Sales of industrial buildings in Chester County have
reached levels that haven’t been seen since before the recession.
Demand for these structures, which can range from
warehouse, flex and distribution, is being driven by a combination of low
interest rates enabling companies to buy buildings cheaper than renting them
and economic deals on the properties.

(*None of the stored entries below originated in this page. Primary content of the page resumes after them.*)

Organism: Homo sapiens
Source: Enrichr library LINCS L1000 Chem Pert
Set type: genes differentially expressed after treatment with a drug or compound
Resource: https://clue.io/

Up-regulated or higher (44):
CDHR1 ADRB3 MELK ESR1 LAP3 ERAP1 ZSCAN16 REEP5 HOMER2 ARID5B ADH5 GBE1 CCR9 CLDN7 PTK2B JPT2 IQGAP1 ZSCAN12 CEP85 SMC1A CACNG5 SYK APBB2 SYNGR3 SH3BP5
HNF4G ZZEF1 BOP1 FAM149B1 APEH ZRSR2 CASP6 BHLHE40 ERLIN1 UBQLN2 AMACR SNCA ZYX HSPH1 ALDH18A1 ZPBP COPZ2 CDC45 FBXL12

Down-regulated or lower (21):
- ADRA1A (adrenoceptor alpha 1A)
- AP3S2 (adaptor related protein complex 3 subunit sigma 2)
- APOA1 (apolipoprotein A1)
- CAPZA2 (capping actin protein of muscle Z-line subunit alpha 2)
- CCNC (cyclin C)
- CHML (CHM like Rab escort protein)
- COX7C (cytochrome c oxidase subunit 7C)
- CPA2 (carboxypeptidase A2)
- CXCR5 (C-X-C motif chemokine receptor 5)
- DGCR6L (DiGeorge syndrome critical region gene 6 like)
- DSN1 (DSN1 component of MIS12 kinetochore complex)
- EPS8L1 (EPS8 signaling adaptor L1)
- HBB (hemoglobin subunit beta)
- HUS1 (HUS1 checkpoint clamp component)
- IL6ST (interleukin 6 cytokine family signal transducer)
- INSIG1 (insulin induced gene 1)
- KCND3 (potassium voltage-gated channel subfamily D member 3)
- MAPRE3 (microtubule associated protein RP/EB family member 3)
- NR2E3 (nuclear receptor subfamily 2 group E member 3)
- RETREG2 (reticulophagy regulator family member 2)
- ZNF451 (zinc finger protein 451)

Gene set: CPC010 MCF7 24H-BRD-K93229693-10.0
Gene set: AE-32-DP61_1uM
Species: Homo sapiens
Database: Harmonizome dataset NIBR DRUG-seq U2OS MoA Box Gene Expression Profiles
Description: Dose=1uM, Cpi-203, BRD4 gene inhibitor targeting BRD4 (Novartis, 71291068)
Link: https://pubchem.ncbi.nlm.nih.gov/compound/71291068
Set type: drug perturbation
Association: gene-drug perturbation associations by differential expression of gene following drug perturbation
Measurement: gene expression by RNA-seq

Increased expression (226):
MT2A, MT1E, TIMP1, DHRS2, RPL12, DCXR, SLC25A21, LOC112694756, TUBB4B, CCDC85B, NBEAL1, MT1X, TPT1, CLPTM1L, GPX4, IL18, PRDX1, LAGE3, MT1H, MCRIP1, RPL28, SDC4, HMGA1, SLC6A8, CALM1,
EEF1D, RPLP1, RPL36, GAPDH, RNASEH2C, PNPLA2, HSP90AA1, S100A10, RPL4, RPS28, UBB, SELENOM, PDLIM4, TNFRSF12A, POLR2L, ANXA2, AAMDC, MFSD2B, CNFN, RPS18, FTL, RPL13A, RPL19, MYL12A, NAA38,
RHOF, PSMD12, RPL5, RPS8, ASMTL, IMPDH2, SERTAD1, TMSB10, PTMS, ADI1, RPS10, HPCAL1, METRNL, CKB, MRPL13, EIF4A3, EGFL7, MKNK2, TRIM28, HEXIM1, TSTD1, CARHSP1, PPDPF, SNRNP25, CCN2,
SQSTM1, JUND, TIMP3, NDUFV3, EIF4EBP2, EIF1, APLP2, LRWD1, VIM, AKR7A2, TPI1, HBEGF, LDHA, ANAPC16, SLC25A5, RPL15, RGS10, CRTAC1, RPS26, MYL12B, ALDH3A2, MPG, CCS, CHLSN, EEF1A1,
ELOB, GALR3, TNFSF9, COX6A1, PIM3, NNMT, RPL7A, STUB1, RPL23, TXNDC17, MAP1LC3B, RPL36AL, SOD1, FAM177A1, BCL2L12, CSRP1, CCNI, TXNL4A, CLU, ACAA1, TUBB6, M6PR, PPP3CA, COTL1, HMOX2,
PGK1, PLEC, NANS, BOLA2B, SNRPD2, HSPA8, JPT1, YBX3, NAXE, KHDRBS3, TUBB2B, ANAPC11, HYAL2, RPL18, SELENOO, RPL35, BNIP3, UBL5, TAF10, WIPI2, FLNC, RNF138, CD70, SKI, NDUFV2,
POLE4, DYNLRB1, TECR, PEX39, SMIM10L1, VCP, UFD1, DYNLL2, GSN, VGF, PSMD2, LGALS3, GLRX, DGAT1, THEM6, TUBB2A, TARDBP, TAX1BP3, FTH1, FOS, GNB1L, UQCRH, PNMA1, CBR1, MAPK8IP1,
PIGH, NUDT15, RPL35A, XAGE1A, IER2, CDIPT, NOP56, CHCHD7, ASL, CPNE1, KHNYN, PABPC1, SCAND1, METRN, MPC2, RPS2, ANAPC5, PDE6D, IDH2, SOD2, RACK1, ROPN1L, PSMD3, PDLIM7, GDF11,
ADCK5, UQCRC1, HAGH, TXNRD1, POLR2H, FAM76A, RPS15, MAP1LC3B2, APRT, SRXN1, CALM3, TGFB1, GGN, LRRC73, PGRMC1, HEBP1, CHMP1B, UXT, FBXW5, RPS27, GCAT, RPL9, RETREG3, OCEL1, RSL24D1,
VTI1B

Decreased expression (446):
TRIP6, CRYAB, SERPINH1, KCNN4, PDLIM1, EDN2, ID3, TSPO, KRT75, AP1M2, ID1, KLK6, DTYMK, SYTL1, LSM7, MFAP2, CXCL14, APOBEC3B, NUPR1, HAPLN1, SYTL3, PLPP2, KRT15, TGFB1I1, EIF6,
S100A2, TPM1, CAV1, PEF1, DMKN, TIMCC, PCLO, HDGF, COMTD1, TGFBI, MRPL30, COMT, TRPM2, AP1S1, UNC13D, COL1A1, PLAC8, CCDC80, SDC1, SYNGR1, HOMER3, PCOLCE, KCNMA1, MINDY4, TMEM45A,
DIPK1B, PHF19, LYPD1, PLK2, CLPP, CTSC, TNNI3, STOML2, CDK4, VAMP8, SUGCT, TNNT1, ANP32B, MAB21L4, SERPINB6, RPS19BP1, MKS1, SSC4D, KRT7, POMZP3, FHL2, PRC1, TUBB, CUEDC2, TXNRD2,
SUN3, TMEM200C, CUTA, COMMD4, GTF3C6, ACTG1, TGM2, UQCR10, ACOT2, KCTD15, IL7R, NT5C, HIRIP3, FIBCD1, TSPAN4, DCTN2, QPRT, GSTM4, DNPH1, NECTIN4, OCIAD2, SLC7A8, KRTAP2-3, CHD3, IFI27L2,
MBOAT7, IFRD2, MCM5, BAIAP2L1, KRT80, BIRC5, HSPB1, PLP2, HOXC11, SCARA3, FZD2, C19orf33, PDPN, LSR, FKBP9, LY6K, MED24, CCL26, NDUFS2, HPS4, MOB3B, ACKR3, UBE2C, CCDC9B, MISP,
CMTM3, MCM3, MRPS18B, CNN1, AMIGO2, OLFML3, PARP2, TRIB3, COL16A1, ANXA8L1, TNS3, LAMTOR4, BABAM2, TAGLN, HRCT1, PPT1, ACOT1, ANXA11, KCTD14, NECTIN2, VPS28, PDGFC, CDC42EP3, S100A3, PHGDH,
SPTB, GPC1, RBM14-RBM4, NME6, ZNF467, MYL2, FXYD5, NDUFAF8, CC2D2A, C11orf68, CDA, EMP3, RUNX2, LTBR, LMCD1, HAX1, PTPRF, FCGRT, TIMM13, IGFBP5, CUX1, THY1, ATP5MC1, APOBEC3C, ZNF32,
TMPRSS4, GDF15, SMG9, CYB561, TGM1, FBLN1, CFAP58, WNT11, PRR5L, MEX3A, SSRP1, MRPS7, PLPP4, SUV39H1, NEK6, ANXA3, GLS2, IDH3B, MZT2A, SHOC1, COMMD9, DTX3, SPNS1, VPS35L, CNN2,
LETM2, ITGB5, MTLN, ZNF404, FBLIM1, ANO2, MANBAL, SIRPA, IRAK1, PTPRA, CCDC167, COLGALT1, MMP2, GKN1, IL32, PAFAH1B3, MRPL23, RHBDD3, ECH1, RCC1L, UPP1, MLLT6, DDX41, PCIF1, STMN1,
AGTRAP, CCDC102A, DEPP1, MMP24, NTHL1, LSM4, NUDT2, LONP1, WFDC3, TRIM16, MRPS11, FES, GPRC5A, FANCD2, COA3, ADGRE5, MTCH1, CRADD, TNNT2, PMF1-BGLAP, ADAMTS6, NCF2, TRIP10, HSPB2, PPIL1,
EEF1A2, ARHGEF40, TTF2, ADGRG1, GAR1, FLOT1, ADORA2B, FOXS1, MSANTD3, C1orf122, TUBA4A, SPARC, TOMM40L, STRA6, FRMD6, ZCCHC3, MCM7, MTHFD1L, APOLD1, AK5, C12orf57, MED6, FXYD6-FXYD2, ZNF395, POLA2,
AOX1, CENPO, NF2, TPX2, PDLIM2, IFITM2, HR, RASA4B, RPN1, PYCR1, BEX3, PHF5A, COMMD7, MAGEA8, MTHFD1, FOLR2, CD99, HMX2, TRIM22, CENPM, F2R, TLE5, TCOF1, SYDE1, PLAUR,
GPR87, SHMT2, SAFB, ST6GALNAC5, BCAR1, ITPA, NES, RGL2, STX10, LMAN2, EBI3, LAMB3, MDK, C1orf159, GATB, CREB3L1, LCTL, LCK, MED12, FHOD1, PDK2, BABAM1, PHETA2, C1QTNF2, CRABP2,
DCBLD1, B4GALNT4, ABCB9, PPP1R13L, HSPBP1, NUP62, JADE2, DDX54, SLC7A11, TMEM9, PLEK2, FAM171A1, HNRNPD, COL8A1, EIF4EBP1, KDELR1, TMUB2, UFC1, MVB12A, URGCP-MRPS24, TMEM109, UGP2, UBAP2L, PPP1R18, SLC12A7,
KRT33B, DPYSL3, UROD, PCBD1, SCO2, RELL2, RNASEH2B, EXOC3, CDCA3, PLAU, SMPD4, SENP1, EFNA1, S100PBP, C3orf18, PTOV1, ERG28, SNRPC, NEDD8, LSM5, CALB2, GSTO2, CLIC1, ALPL, LIMCH1,
IRS1, FUCA2, ARL2, KCNH2, PLEKHJ1, IGFBP6, PDGFRB, C5orf46, NCAPG, CPSF4, UBL4A, NTPCR, CRMP1, CAPNS1, RBMS2, CENPF, PACSIN3, RIN2, RECQL5, PSMD8, HEXA, PDE4A, BATF3, DHX30, ZXDB,
ALKBH4, TUBA1B, PXMP2, SEMA3B, MRPS15, CALR, TMEM121, RGS9BP, MAGED1, TMEM219, CNPY3, UQCC1, TUBD1, TTYH1, MN1, MED16, LIF, SERTAD4, ZNF749, LAYN, IFITM3, MOV10, PEMT, DAXX, DIS3L,
EPB41L3, CSTB, CUL4A, MICOS10, NOL12, AIFM2, LIMS2, INTS14, CHCHD5, NDUFA9, IFNGR2, ARHGEF35, FOXF2, GTF3C2, WNT6, TMSB4X, TSPAN17, CRIP2, PRDX2, ARHGEF2, P3H4
Organism: Mus musculus
Source: Enrichr library SysMyo Muscle Gene Sets
Set type: genes differentially expressed in disease samples or models against controls
Resource: http://sys-myo.rhcloud.com/

Up-regulated or higher (158):
Saa3 Tmem140 Ctsd Nmi Cd274 Lpin1 Csf2rb2 Vegfd Pisd Irf9 Psme1 2610035D17Rik Agrn Ubd Rnf213 2200002D01Rik Erap1 H2-K1 Nrtn Icam2 Pfkfb3 Cpt1a Psmb9 Irf1 Ifitm1
Hgs Clec2d Tacc2 Rilpl2 Zbp1 Gbp7 Prom1 Tagln2 Cxcl10 H2-T13 Tmem176b Ccndbp1 Pip4p1 Ifitm2 Nfkb2 Atf6b Pecam1 Usp18 Parp12 Calr Gpam Enpp4 Slc43a1 Tlr1 Irf7
Upp1 Nfkbie Tapbp Nfkbia Bst2 Lcn2 Ifi35 Adgre4 Exoc7 Lbp Ecscr Ifngr1 Gpx3 Tapbpl Tmem176a Chi3l1 Ly6a Cp Cxcl13 Tgm2 Nherf1 Oasl2 Icam1 Xaf1 Lgals3bp
Ifit2 Piezo1 Ifitm3 Pdk4 Tap2 Parp14 Rbm43 Plac8 Vcam1 Parp9 Trem3 Stap2 Nkg7 Hsd3b7 Pir Ormdl2 Adar Bcl6b Serpinb9 Tnfsf10 AW112010 Sf3b6 Slc43a3 Ccl5 Saa1
Plscr3 Gbp3 Pilra Abhd4 Scn4b Ripk3 H2-T24 Vwa5a Ctla2b Cd14 Ifit1 Ralb Ptpn6 Gda Ube2l6 Gbp2 Adgre1 Pik3cg Cebpd Phf11d Trafd1 Flvcr1 Mx2 Cldn5 Itgb2
S100a9 Gbp2b Gimap4 Sting1 Chil3 Tspan4 Htr3a Itgal Cxcl9 Nat2 Cxcl16 S100a8 Skap2 Ifi44 Trim63 Casp12 Trim30a Rtp4 Itgax Lrg1 Zc3hav1 Stat3 Psmb8 Marcksl1 Gsdmd
Fbxo32 Vcp Nagpa Ctla2a Ctsl Trim25 Dtx3l Rassf4

Gene list: MGS1381 Murine muscle 1d post treatment TLR4 agonist Alum v control PBS treated GSE43373
Study: GSE43373
Organism: Homo sapiens
Source: Harmonizome dataset LINCS L1000 CMAP Signatures of Differentially Expressed Genes for Small Molecules
Set type: small molecule perturbation
Association: gene-small molecule associations by differential expression of gene following small molecule perturbation
Measurement: gene expression by L1000 assay

Increased expression (157):
UBAP2, GADD45B, TM4SF1, APBA2, IER2, TRMT13, UPF3B, APOLD1, PAXBP1, CDKN1A, GOLGA8A, ATF3, YTHDC1, MAFF, LIPG, SRRM2, ZNF451, PSPC1, CDC7, ABLIM1, JUN, NR4A1, VCPKMT, PARP8, SULF1,
KLF4, CCL2, THBS1, MTF2, CHIC2, RPP38, DNMBP, RSRC2, MECOM, STAT1, STX1A, EMP1, GPATCH8, TKTL1, WDR7, SRSF11, DDB2, JUNB, SOX9, RIOK3, GEM, DACH1, U2SURP, MAL, DHRS2,
PRKRIP1, MYOF, TNIK, CDKN2AIP, PHLDA1, RAE1, THUMPD2, DTL, AZGP1, CDK5RAP3, AMOTL2, GATA3, HLA-DQA1, CCNL1, EGR3, NFKBIA, TAF1D, RFC4, ING3, ARHGAP29, KRT7, PDLIM5, EDN1, EPHA2, IRS1,
ZDHHC11, PAN2, ZNF24, ERBB4, KRT17, LMO3, TUFT1, WEE1, NR4A2, FOSL1, PTPRM, PILRB, PPP1R15A, PALLD, TFAP2B, EGFR, GADD45A, PMS1, CLK4, CYP1B1, FOSB, IRF1, HES1, KLF9, CXCL8,
RELB, PPFIBP2, KLF6, IRS2, IL6, UVRAG, DUSP5, SPG11, SDC4, KRT18, CYP1A1, COBLL1, NRG1, TNFAIP3, SCYL3, TACSTD2, GBP1, INPP4B, SPINK1, EGF, COL4A3, EGR2, NFIL3, HBEGF, LYST,
DUSP6, EGR1, AKAP8L, PER1, IFRD1, PLPP3, TBX3, EXOSC8, PECAM1, MCM7, KRT15, TIPARP, ZNF767P, BHLHE41, MYC, EPB41L4B, PAX8, 1060P11.3, KCNJ16, FLRT3, PLAU, SRSF7, NFATC3, COL13A1, TSC22D2,
ANXA3, ICAM1, GDF15, DMTF1, RGS5, BHLHE40, CROCCP2

Decreased expression (115):
- ABHD2 (abhydrolase domain containing 2, acylglycerol lipase)
- ABR (ABR activator of RhoGEF and GTPase)
- ADD3 (adducin 3)
- ALDH1A1 (aldehyde dehydrogenase 1 family member A1)
- ATP1B3 (ATPase Na+/K+ transporting subunit beta 3)
- B3GNT1
- B4GALT5 (beta-1,4-galactosyltransferase 5)
- BNIP3L (BCL2 interacting protein 3 like)
- C6orf62 (chromosome 6 open reading frame 62)
- CA12 (carbonic anhydrase 12)
- CALR (calreticulin)
- CANT1 (calcium activated nucleotidase 1)
- CAPNS1 (calpain small subunit 1)
- CARHSP1 (calcium regulated heat stable protein 1)
- CCNG1 (cyclin G1)
- CD58 (CD58 molecule)
- CD99 (CD99 molecule (Xg blood group))
- CFH (complement factor H)
- CNIH1 (cornichon family member 1)
- COL1A2 (collagen type I alpha 2 chain)
- COL3A1 (collagen type III alpha 1 chain)
- COL6A1 (collagen type VI alpha 1 chain)
- CPT1A (carnitine palmitoyltransferase 1A)
- CRIP1 (cysteine rich protein 1)
- CST3 (cystatin C)
- CSTB (cystatin B)
- CYBRD1 (cytochrome b reductase 1)
- CYP4B1 (cytochrome P450 family 4 subfamily B member 1)
- DBN1 (drebrin 1)
- DDIT4 (DNA damage inducible transcript 4)
- DKK1 (dickkopf Wnt signaling pathway inhibitor 1)
- DNAJB1 (DnaJ heat shock protein family (Hsp40) member B1)
- DNASE2 (deoxyribonuclease 2, lysosomal)
- DPYSL2 (dihydropyrimidinase like 2)
- ECI2 (enoyl-CoA delta isomerase 2)
- EMP2 (epithelial membrane protein 2)
- ENO2 (enolase 2)
- ENPP2 (ectonucleotide pyrophosphatase/phosphodiesterase 2)
- EYA2 (EYA transcriptional coactivator and phosphatase 2)
- F2R (coagulation factor II thrombin receptor)
- FABP5 (fatty acid binding protein 5)
- FKBP1A (FKBP prolyl isomerase 1A)
- FOLR1 (folate receptor alpha)
- GNPTAB (N-acetylglucosamine-1-phosphate transferase subunits alpha and beta)
- GSTA1 (glutathione S-transferase alpha 1)
- HERPUD1 (homocysteine inducible ER protein with ubiquitin like domain 1)
- HMGB3 (high mobility group box 3)
- HNRNPA0 (heterogeneous nuclear ribonucleoprotein A0)
- HOXA5 (homeobox A5)
- HPGD (15-hydroxyprostaglandin dehydrogenase)
- HSP90AB1 (heat shock protein 90 alpha family class B member 1)
- HSP90B1 (heat shock protein 90 beta family member 1)
- HSPA1A (heat shock protein family A (Hsp70) member 1A)
- HSPA8 (heat shock protein family A (Hsp70) member 8)
- HSPD1 (heat shock protein family D (Hsp60) member 1)
- HSPH1 (heat shock protein family H (Hsp110) member 1)
- ID3 (inhibitor of DNA binding 3)
- IDO1 (indoleamine 2,3-dioxygenase 1)
- IFITM1 (interferon induced transmembrane protein 1)
- IFITM2 (interferon induced transmembrane protein 2)
- ITPR3 (inositol 1,4,5-trisphosphate receptor type 3)
- LAPTM4B (lysosomal protein transmembrane 4 beta)
- LGALS3BP (galectin 3 binding protein)
- LIPA (lipase A, lysosomal acid type)
- LY6E (lymphocyte antigen 6 family member E)
- MAGED1 (MAGE family member D1)
- MALL (mal, T cell differentiation protein like)
- MAT2A (methionine adenosyltransferase 2A)
- MDK (midkine)
- METTL9 (methyltransferase 9, His-X-His N1(pi)-histidine)
- MGAT4B (alpha-1,3-mannosyl-glycoprotein 4-beta-N-acetylglucosaminyltransferase B)
- MKNK2 (MAPK interacting serine/threonine kinase 2)
- MLLT11 (MLLT11 transcription factor 7 cofactor)
- MME (membrane metalloendopeptidase)
- NETO2 (neuropilin and tolloid like 2)
- NR2F6 (nuclear receptor subfamily 2 group F member 6)
- NRN1 (neuritin 1)
- OLFML3 (olfactomedin like 3)
- PAM (peptidylglycine alpha-amidating monooxygenase)
- PGK1 (phosphoglycerate kinase 1)
- PKM (pyruvate kinase M1/2)
- PRDX4 (peroxiredoxin 4)
- RABAC1 (Rab acceptor 1)
- RARRES1 (retinoic acid receptor responder 1)
- RFX5 (regulatory factor X5)
- RHOC (ras homolog family member C)
- RNASE1 (ribonuclease A family member 1, pancreatic)
- S100A7 (S100 calcium binding protein A7)
- SCAMP1 (secretory carrier membrane protein 1)
- SCD (stearoyl-CoA desaturase)
- SDC1 (syndecan 1)
- SEL1L3 (SEL1L family member 3)
- SELENOP (selenoprotein P)
- SERPINE2 (serpin family E member 2)
- SFN (stratifin)
- SLC16A1 (solute carrier family 16 member 1)
- SLC1A5 (solute carrier family 1 member 5)
- SLC25A6 (solute carrier family 25 member 6)
- SNN (stannin)
- SPON2 (spondin 2)
- SST (somatostatin)
- TBC1D16 (TBC1 domain family member 16)
- TBCB (tubulin folding cofactor B)
- TLCD3A (TLC domain containing 3A)
- TMEM14A (transmembrane protein 14A)
- TMEM164 (transmembrane protein 164)
- TPBG (trophoblast glycoprotein)
- TPI1 (triosephosphate isomerase 1)
- TPM4 (tropomyosin 4)
- TSKU (tsukushi, small leucine rich proteoglycan)
- TSPAN13 (tetraspanin 13)
- TUBB (tubulin beta class I)
- TUSC3 (tumor suppressor candidate 3)
- UCHL1 (ubiquitin C-terminal hydrolase L1)
- WSB2 (WD repeat and SOCS box containing 2)

Set: BRD-K80348542_-666_HA1E_6.0_h_10.0_um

Prices for industrial and flex buildings
stood at $100 to $120 a square foot before 2008 but are now trading for $65 to
$70 a square foot, said Bill Wilson of Lieberman Earley & Co., a commercial
real estate brokerage and development firm.
Those factors have meant one thing: “It makes more sense
for these owners to buy for their companies,” Wilson said.
Firms that buy get added tax benefits from owning and the
potential that their properties may increase in value in the future.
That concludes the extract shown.